Islam is a term that comes from an Arabic root word that means peace and submission that have always been used as the universal Muslim greeting. Based on the origin of this word, the Islamic religion teaches that peace can only be found through submission to Allah (Almighty God) in soul, heart, and deed. As a monotheistic and Abrahamic religion, Islam is articulated by the Qur'an, which is a book regarded as the precise word of God. The religion is also articulated by various teachings and example of Muhammad who is regarded as the last prophet of God. An individual who believes in and consciously adheres to the teachings of the Islamic faith is called a Muslim (Huda par, 2).
Muslims believe that Islam is the total and universal mode of prehistoric faith, which was revealed in the ancient days across the globe. In addition, these people hold that God is one and unparalleled and the reason for an individual's existence is to worship God. While they believe that Abraham, Moses, Adam, Noah, and Jesus are prophets, Muslims maintain that earlier messages and revelations of God have been relatively misinterpreted or changed over time. As a result, they believe that the Arabic Qur'an is the unaltered and final revelation of God. The Islamic religion is also based on several religious concepts and practices including the five pillars of Islam. These pillars are the fundamental concepts and mandatory acts of worship that touches nearly every aspect of an individual's life and the society.
As a major religion in the world, Islam has more than 1 billion followers and is regarded as one of the monotheistic religions together with Judaism and Christianity.

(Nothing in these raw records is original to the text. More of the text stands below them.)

Pathway: Homologous recombination - Jatropha curcas (Barbados nut)
KEGG pathway jcu03440
Organism: Jatropha curcas (Barbados nut) (Eukaryotes > Plants > Eudicots > Spurge family)
Class: Genetic Information Processing > Replication and repair

Interactions and regulation (reference wiring, genes placed by orthology):
- RAD50 binds MRE11.
- RAD50 is linked to NBS1 (relation type not given).
- 105635384 [BRIP1] binds MEI1/105642606 [TOPBP1].
- 105638174 [BABAM] binds 105635337 [BRE] and 105634893 [BRCC3].
- BRCA2B binds 105641835 [SHFM1]/105640402 [SHFM1].

Genes:
- 105650635: single-stranded DNA-binding protein, mitochondrial [K03111]
- RECA1 (105634473): DNA repair protein recA homolog 1, chloroplastic [K03553]
- RECA2 (105637909): DNA repair protein recA homolog 3, mitochondrial isoform X2 [K03553]
- 105632923: DNA polymerase I B, chloroplastic/mitochondrial [K02335; EC 2.7.7.7]
- RAD50 (105633139): DNA repair protein RAD50 [K10866; EC 3.6.-.-]
- MRE11 (105632819): double-strand break repair protein MRE11 isoform X1 [K10865]
- NBS1 (105644046): nijmegen breakage syndrome 1 protein [K10867]
- ATM (105640381): serine/threonine-protein kinase ATM isoform X1 [K04728; EC 2.7.11.1]
- BRCA1 (105634038): protein BREAST CANCER SUSCEPTIBILITY 1 homolog [K10683]
- BARD1 (105644497): BRCA1-associated RING domain protein 1 isoform X1 [K10683]
- 105635384: Fanconi anemia group J protein homolog isoform X2 [K15362; EC 5.6.2.3]
- MEI1 (105638995): DNA topoisomerase 2-binding protein 1 [K10728]
- 105642606: BRCT domain-containing protein At4g02110 [K10728]
- 105638174: uncharacterized protein LOC105638174 [K20776]
- 105635337: BRISC and BRCA1-A complex member 2 [K12173]
- 105634893: lys-63-specific deubiquitinase BRCC36 [K11864; EC 3.4.19.-]
- BRCA2B (105648094): protein BREAST CANCER SUSCEPTIBILITY 2 homolog B isoform X2 [K08775]
- 105641835: protein DSS1 HOMOLOG ON CHROMOSOME V isoform X1 [K10881]
- 105640402: protein DELETION OF SUV3 SUPPRESSOR 1(I) [K10881]
- 105632665: replication protein A 70 kDa DNA-binding subunit E isoform X1 [K07466]
- RPA1A (105637941): replication protein A 70 kDa DNA-binding subunit A [K07466]
- RPA70B (105640633): replication protein A 70 kDa DNA-binding subunit B [K07466]
- RPA32B (105635582): replication protein A 32 kDa subunit B [K10739]
- RPA2 (105637468): replication protein A 32 kDa subunit A isoform X1 [K10739]
- 105634695: replication protein A 14 kDa subunit A [K10740]
- RAD51 (105638020): DNA repair protein RAD51 homolog [K04482]
- RAD51B (105628166): DNA repair protein RAD51 homolog 2 isoform X1 [K10869]
- RAD51C (105643138): DNA repair protein RAD51 homolog 3 [K10870]
- XRCC3 (105635591): DNA repair protein XRCC3 homolog [K10880]
- 105636961: SNF2 domain-containing protein CLASSY 3 isoform X1 [K10875; EC 5.6.2.-]
- RAD54 (105629844): protein CHROMATIN REMODELING 25 isoform X1 [K10875; EC 5.6.2.-]
- DRD1 (105630119): protein CHROMATIN REMODELING 35 isoform X1 [K10875; EC 5.6.2.-]
- 105645644: SNF2 domain-containing protein CLASSY 1 [K10875; EC 5.6.2.-]
- 105645389: DNA polymerase delta catalytic subunit isoform X1 [K02327; EC 2.7.7.7]
- POLD3 (105636001): uncharacterized protein LOC105636001 isoform X1 [K03504]
- POLD4 (105632491): DNA polymerase delta subunit 4 [K03505]
- RECQ4A (105633336): ATP-dependent DNA helicase Q-like 4A isoform X1 [K10901; EC 5.6.2.4]
- RECQL3 (105628524): ATP-dependent DNA helicase Q-like 3 isoform X1 [K10901; EC 5.6.2.4]
- TOP3A (105641922): DNA topoisomerase 3-alpha isoform X1 [K03165; EC 5.6.2.1]
- 105639094: DNA topoisomerase 3-beta isoform X1 [K03165; EC 5.6.2.1]
- EME1B (105636577): crossover junction endonuclease EME1B isoform X1 [K10882; EC 3.1.22.-]
# Starch and sucrose metabolism - Thermococcus indicus
KEGG pathway tic00500
Organism: Thermococcus indicus (Prokaryotes > Archaea > Methanobacteriota > Thermococcus)
Class: Metabolism > Carbohydrate metabolism

[Glycogen degradation, glycogen => glucose-6P (module M00855, partly present)]
1) Starch => D-Glucose 1-phosphate. Starch + Orthophosphate <=> Amylose + D-Glucose 1-phosphate (R02111, EC 2.4.1.1). Catalysed by glycogen phosphorylase: FH039_04300; 4-alpha-glucanotransferase: FH039_01100.
2) D-Glucose 1-phosphate <=> D-Glucose 6-phosphate (R08639, EC 5.4.2.2). Catalysed by phosphomannomutase / phosphoglucomutase: glmM (FH039_03985).

[Further reactions]
  Amylose <=> Starch (R02110, EC 2.4.1.18). Catalysed by 1,4-alpha-glucan branching enzyme: FH039_03450.
  D-Glucose 1-phosphate => UDP-glucose. UTP + D-Glucose 1-phosphate <=> Diphosphate + UDP-glucose (R00289, EC 2.7.7.9). Catalysed by UTP--glucose-1-phosphate uridylyltransferase: galU (FH039_01870).
  D-Glucose 6-phosphate <=> D-Fructose 6-phosphate (R00771, EC 5.3.1.9). Catalysed by glucose-6-phosphate isomerase, archaeal: FH039_03965.
  Starch <=> Dextrin + Maltose (R02112, EC 3.2.1.133). Catalysed by cyclomaltodextrinase / maltogenic alpha-amylase / neopullulanase: FH039_01575, FH039_07515.
  Maltose => D-Glucose + Amylose. Amylose + n D-Glucose <=> n Maltose (R05196, EC 2.4.1.25). Catalysed by 4-alpha-glucanotransferase: FH039_01100.
  Starch <=> Cyclomaltodextrin (R11260, EC 2.4.1.19). Catalysed by cyclomaltodextrin glucanotransferase: FH039_11610.
  Cyclomaltodextrin => Maltodextrin. Cyclomaltodextrin + H2O <=> Maltodextrin (R03122, EC 3.2.1.54). Catalysed by cyclomaltodextrinase / maltogenic alpha-amylase / neopullulanase: FH039_01575, FH039_07515.
  Maltodextrin => Maltose. Maltodextrin + H2O <=> Maltose (R11262, EC 3.2.1.133). Catalysed by cyclomaltodextrinase / maltogenic alpha-amylase / neopullulanase: FH039_01575, FH039_07515.
Organism: Mus musculus (translated from human by orthology)

Regulation collected from pathway and interaction resources:
1. Foxp3 (Forkhead box protein P3) regulates transcription of [this gene product] [HTRIdb; PMID 20554955]

Target: Tmem65
Identifier: Q4VAE3
Protein name: Transmembrane protein 65
Isopentenyl diphosphate biosynthesis via DXP pathway in Marilutibacter spongiae

Class: Isoprenoid biosynthesis. Proteins placed by automatic annotation (unreviewed entries).

Sub-pathway: isopentenyl diphosphate from 1-deoxy-D-xylulose 5-phosphate
Step 1 of 6: 1-deoxy-D-xylulose-5-phosphate reductoisomerase (EC 1.1.1.267). Genes: dxr (H4F98_10275, A0A7W3Y6F2)
  2-C-methyl-D-erythritol 4-phosphate + NADP(+) = 1-deoxy-D-xylulose 5-phosphate + NADPH + H(+) [RHEA:13717]
Step 2 of 6: 2-C-methyl-D-erythritol 4-phosphate cytidylyltransferase (EC 2.7.7.60). Genes: ispD (H4F98_04435, A0A7W3TK35)
  2-C-methyl-D-erythritol 4-phosphate + CTP + H(+) = 4-CDP-2-C-methyl-D-erythritol + diphosphate [RHEA:13429]
Step 3 of 6: 4-(cytidine 5'-diphospho)-2-C-methyl-D-erythritol kinase (EC 2.7.1.148). Genes: ispE (H4F98_03505, A0A7W3TJU0)
  4-CDP-2-C-methyl-D-erythritol + ATP = 4-CDP-2-C-methyl-D-erythritol 2-phosphate + ADP + H(+) [RHEA:18437]
Step 4 of 6: 2-C-methyl-D-erythritol 2,4-cyclodiphosphate synthase (EC 4.6.1.12). Genes: ispF (H4F98_04440, A0A7W3TK64)
  4-CDP-2-C-methyl-D-erythritol 2-phosphate = 2-C-methyl-D-erythritol 2,4-cyclic diphosphate + CMP [RHEA:23864]
Step 5 of 6: (E)-4-hydroxy-3-methylbut-2-enyl-diphosphate synthase (flavodoxin) (EC 1.17.7.3). Genes: ispG (H4F98_11350, A0A7W3TMQ0)
  (2E)-4-hydroxy-3-methylbut-2-enyl diphosphate + oxidized [flavodoxin] + H2O + 2 H(+) = 2-C-methyl-D-erythritol 2,4-cyclic diphosphate + reduced [flavodoxin] [RHEA:43604]
Step 6 of 6: 4-hydroxy-3-methylbut-2-enyl diphosphate reductase (EC 1.17.7.4). Genes: ispH (H4F98_15220, A0A7W3TPR7)
  isopentenyl diphosphate + 2 oxidized [2Fe-2S]-[ferredoxin] + H2O = (2E)-4-hydroxy-3-methylbut-2-enyl diphosphate + 2 reduced [2Fe-2S]-[ferredoxin] + 2 H(+) [RHEA:24488]
  dimethylallyl diphosphate + 2 oxidized [2Fe-2S]-[ferredoxin] + H2O = (2E)-4-hydroxy-3-methylbut-2-enyl diphosphate + 2 reduced [2Fe-2S]-[ferredoxin] + 2 H(+) [RHEA:24825]
Isopentenyl diphosphate biosynthesis via DXP pathway in Aerococcus tenax

Class: Isoprenoid biosynthesis. Proteins placed by automatic annotation (unreviewed entries).

Sub-pathway: isopentenyl diphosphate from 1-deoxy-D-xylulose 5-phosphate
Step 3 of 6: 4-(cytidine 5'-diphospho)-2-C-methyl-D-erythritol kinase (EC 2.7.1.148). Genes: ispE (F6I34_02730, A0A5N1BN64)
  4-CDP-2-C-methyl-D-erythritol + ATP = 4-CDP-2-C-methyl-D-erythritol 2-phosphate + ADP + H(+) [RHEA:18437]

While this religion is linked with Arabs of the Middle East, less than 10% of people who profess this faith are indeed Arabs. This is primarily because Muslims are scattered throughout the world in every nation, race, and color.
Death Row in Islam:
The death penalty or capital punishment is an issue that has attracted huge attention in the recent past mainly because of ethical issues surrounding it. As a result of the huge attention and discussions about it, death penalty is not practiced by several countries across the globe. Actually, many countries have enacted anti-death penalty domestic laws that have contributed to an international law of human rights that categorically outlaws cruel and inhuman punishment. As the international concern for the removal of death penalty has increased, Islamic states that approve and practice capital punishment have been forced to respond with similar compelling concerns according to the tenets of Islamic law (Schabas, p.223).

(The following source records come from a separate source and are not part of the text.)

Isopentenyl diphosphate biosynthesis via DXP pathway in Gluconobacter roseus NBRC 3990

Class: Isoprenoid biosynthesis. Proteins placed by automatic annotation (unreviewed entries).

Sub-pathway: isopentenyl diphosphate from 1-deoxy-D-xylulose 5-phosphate
Step 1 of 6: 1-deoxy-D-xylulose-5-phosphate reductoisomerase (EC 1.1.1.267). Genes: dxr (GRO01_05170, A0A4Y3M6L3)
  2-C-methyl-D-erythritol 4-phosphate + NADP(+) = 1-deoxy-D-xylulose 5-phosphate + NADPH + H(+) [RHEA:13717]
Step 3 of 6: 4-(cytidine 5'-diphospho)-2-C-methyl-D-erythritol kinase (EC 2.7.1.148). Genes: ispE (GRO01_02590, A0A4Y3M269)
  4-CDP-2-C-methyl-D-erythritol + ATP = 4-CDP-2-C-methyl-D-erythritol 2-phosphate + ADP + H(+) [RHEA:18437]
Step 4 of 6: 2-C-methyl-D-erythritol 2,4-cyclodiphosphate synthase (EC 4.6.1.12); 2-C-methyl-D-erythritol 4-phosphate cytidylyltransferase (EC 2.7.7.60). Genes: ispDF (GRO01_03610, A0A4Y3M2D2)
  4-CDP-2-C-methyl-D-erythritol 2-phosphate = 2-C-methyl-D-erythritol 2,4-cyclic diphosphate + CMP [RHEA:23864]
  2-C-methyl-D-erythritol 4-phosphate + CTP + H(+) = 4-CDP-2-C-methyl-D-erythritol + diphosphate [RHEA:13429]
Step 5 of 6: (E)-4-hydroxy-3-methylbut-2-enyl-diphosphate synthase (flavodoxin) (EC 1.17.7.3). Genes: ispG (GRO01_13020, A0A4Y3M704)
  (2E)-4-hydroxy-3-methylbut-2-enyl diphosphate + oxidized [flavodoxin] + H2O + 2 H(+) = 2-C-methyl-D-erythritol 2,4-cyclic diphosphate + reduced [flavodoxin] [RHEA:43604]
Step 6 of 6: 4-hydroxy-3-methylbut-2-enyl diphosphate reductase (EC 1.17.7.4). Genes: ispH1 (GRO01_14460, A0A4Y3M3J9)
  dimethylallyl diphosphate + 2 oxidized [2Fe-2S]-[ferredoxin] + H2O = (2E)-4-hydroxy-3-methylbut-2-enyl diphosphate + 2 reduced [2Fe-2S]-[ferredoxin] + 2 H(+) [RHEA:24825]
  isopentenyl diphosphate + 2 oxidized [2Fe-2S]-[ferredoxin] + H2O = (2E)-4-hydroxy-3-methylbut-2-enyl diphosphate + 2 reduced [2Fe-2S]-[ferredoxin] + 2 H(+) [RHEA:24488]
Isopentenyl diphosphate biosynthesis via DXP pathway in Prevotella veroralis F0319

Class: Isoprenoid biosynthesis. Proteins placed by automatic annotation (unreviewed entries).

Sub-pathway: isopentenyl diphosphate from 1-deoxy-D-xylulose 5-phosphate
Step 1 of 6: 1-deoxy-D-xylulose-5-phosphate reductoisomerase (EC 1.1.1.267). Genes: dxr (HMPREF0973_01129, C9MNE2)
  2-C-methyl-D-erythritol 4-phosphate + NADP(+) = 1-deoxy-D-xylulose 5-phosphate + NADPH + H(+) [RHEA:13717]
Step 2 of 6: 2-C-methyl-D-erythritol 4-phosphate cytidylyltransferase (EC 2.7.7.60). Genes: ispD (HMPREF0973_01234, C9MNP6)
  2-C-methyl-D-erythritol 4-phosphate + CTP + H(+) = 4-CDP-2-C-methyl-D-erythritol + diphosphate [RHEA:13429]
Step 3 of 6: 4-(cytidine 5'-diphospho)-2-C-methyl-D-erythritol kinase (EC 2.7.1.148). Genes: ispE (HMPREF0973_01915, C9MQL4)
  4-CDP-2-C-methyl-D-erythritol + ATP = 4-CDP-2-C-methyl-D-erythritol 2-phosphate + ADP + H(+) [RHEA:18437]
Step 4 of 6: 2-C-methyl-D-erythritol 2,4-cyclodiphosphate synthase (EC 4.6.1.12). Genes: ispF (HMPREF0973_01249, C9MNR1)
  4-CDP-2-C-methyl-D-erythritol 2-phosphate = 2-C-methyl-D-erythritol 2,4-cyclic diphosphate + CMP [RHEA:23864]
Step 5 of 6: (E)-4-hydroxy-3-methylbut-2-enyl-diphosphate synthase (flavodoxin) (EC 1.17.7.3). Genes: ispG (HMPREF0973_01406, C9MP68)
  (2E)-4-hydroxy-3-methylbut-2-enyl diphosphate + oxidized [flavodoxin] + H2O + 2 H(+) = 2-C-methyl-D-erythritol 2,4-cyclic diphosphate + reduced [flavodoxin] [RHEA:43604]
Step 6 of 6: 4-hydroxy-3-methylbut-2-enyl diphosphate reductase (EC 1.17.7.4). Genes: ispH (HMPREF0973_01054, C9MN69)
  dimethylallyl diphosphate + 2 oxidized [2Fe-2S]-[ferredoxin] + H2O = (2E)-4-hydroxy-3-methylbut-2-enyl diphosphate + 2 reduced [2Fe-2S]-[ferredoxin] + 2 H(+) [RHEA:24825]
  isopentenyl diphosphate + 2 oxidized [2Fe-2S]-[ferredoxin] + H2O = (2E)-4-hydroxy-3-methylbut-2-enyl diphosphate + 2 reduced [2Fe-2S]-[ferredoxin] + 2 H(+) [RHEA:24488]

The Islamic faith is mainly characterized with a stereotypical presentation that suggests that the religion is conservative, retributive, and misogynistic. This religion professes the basic principle that every individual has the right to life, though the Qur'an allows for an exception. As stated in the Qur'an, killing or murder is only permitted when a court of law demands it i.e. through the due process of the law (Schabas, p.230). This implies that the exception authorizes the administration of the death penalty when Islamic law dictates.
The Islamic penal law is made of four categories or systems including Houdoud or Haad, which are important offenses that are considered as threats to the very existence of the religion. These offenses are punishable based on the penalties established by the Qur'an itself or through Sunnah or Sunna. These Houdoud crimes such as defamation, rebellion, adultery, and theft are punishable through various penalties including death, particularly for adultery, and robbery.

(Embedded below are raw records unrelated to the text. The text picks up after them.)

Isopentenyl diphosphate biosynthesis via DXP pathway in Corynebacterium maris DSM 45190

Class: Isoprenoid biosynthesis. Proteins placed by automatic annotation (unreviewed entries).

Sub-pathway: isopentenyl diphosphate from 1-deoxy-D-xylulose 5-phosphate
Step 1 of 6: 1-deoxy-D-xylulose-5-phosphate reductoisomerase (EC 1.1.1.267). Genes: dxr (B841_08125, S5TK40)
  2-C-methyl-D-erythritol 4-phosphate + NADP(+) = 1-deoxy-D-xylulose 5-phosphate + NADPH + H(+) [RHEA:13717]
Step 2 of 6: 2-C-methyl-D-erythritol 4-phosphate cytidylyltransferase (EC 2.7.7.60). Genes: ispD (B841_11120, S5TLD3)
  2-C-methyl-D-erythritol 4-phosphate + CTP + H(+) = 4-CDP-2-C-methyl-D-erythritol + diphosphate [RHEA:13429]
Step 3 of 6: 4-(cytidine 5'-diphospho)-2-C-methyl-D-erythritol kinase (EC 2.7.1.148). Genes: ispE (B841_04180, S5ST41)
  4-CDP-2-C-methyl-D-erythritol + ATP = 4-CDP-2-C-methyl-D-erythritol 2-phosphate + ADP + H(+) [RHEA:18437]
Step 4 of 6: 2-C-methyl-D-erythritol 2,4-cyclodiphosphate synthase (EC 4.6.1.12). Genes: ispF (B841_11115, S5T4Z2)
  4-CDP-2-C-methyl-D-erythritol 2-phosphate = 2-C-methyl-D-erythritol 2,4-cyclic diphosphate + CMP [RHEA:23864]
Step 5 of 6: (E)-4-hydroxy-3-methylbut-2-enyl-diphosphate synthase (flavodoxin) (EC 1.17.7.3). Genes: ispG (B841_08115, S5TJQ2)
  (2E)-4-hydroxy-3-methylbut-2-enyl diphosphate + oxidized [flavodoxin] + H2O + 2 H(+) = 2-C-methyl-D-erythritol 2,4-cyclic diphosphate + reduced [flavodoxin] [RHEA:43604]
Step 6 of 6: 4-hydroxy-3-methylbut-2-enyl diphosphate reductase (EC 1.17.7.4). Genes: ispH (B841_04665, S5T1H5)
  isopentenyl diphosphate + 2 oxidized [2Fe-2S]-[ferredoxin] + H2O = (2E)-4-hydroxy-3-methylbut-2-enyl diphosphate + 2 reduced [2Fe-2S]-[ferredoxin] + 2 H(+) [RHEA:24488]
  dimethylallyl diphosphate + 2 oxidized [2Fe-2S]-[ferredoxin] + H2O = (2E)-4-hydroxy-3-methylbut-2-enyl diphosphate + 2 reduced [2Fe-2S]-[ferredoxin] + 2 H(+) [RHEA:24825]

The second category is known as Quissas and refers to international crimes against the individual based on the fundamental premise of revenge or lex talionis. According to the Qur'an the victim of such crimes are permitted to inflict the punishment though under supervision of public authorities. In cases where the victims of the offenses pardon the perpetrator, the penalty established by Quissas will not be enforced.
The other two categories are Diya, which recommends compensation or payback for the victim and Tazir, which enables public authorities to establish their own punishment and provide the judge with a broad discretion. Based on Tazir system, public authorities may enforce capital punishment or the death penalty though they are not necessarily required to do so by any religious text.
Even though the Qur'an accepts or allows the use of the death penalty, forgiveness is usually the preferred option ("Islam and Capital Punishment" par, 1). The preference of forgiveness is fueled by the fact that the predominant Qur'anic theme is peace. Muslims believe that the death penalty is the most severe punishment but an individual may be ordered by a court for crimes of proportional severity. The use of capital punishment in such cases is attributed to the belief that there is exception for earthly punishment though more profound punishment occurs at the hands of God.
Despite being outlawed in several countries and international law, the Qur'an endorses the death penalty as a legitimate means of seeking justice. While murder is considered a since in Qura'nic law, it is acceptable to use the death penalty when required by the law. Consequently, Muslims who endorse capital punishment believe that it offers an effective deterrent against crime and assists in promoting justice. Notably, the Qur'an legalizes the use of the death penalty as a punishment for Fasaad fi al-ardh i.e. spreading harm across the land and intentional murder. Fasaad fi al-ardh is interpreted in several ways including treason, sodomy, rape, homosexual behavior, apostasy, and piracy. With regards to intentional murder, the family of the victim is permitted to choose to forgive the offender, accept monetary compensation, or enforce the use of the death penalty.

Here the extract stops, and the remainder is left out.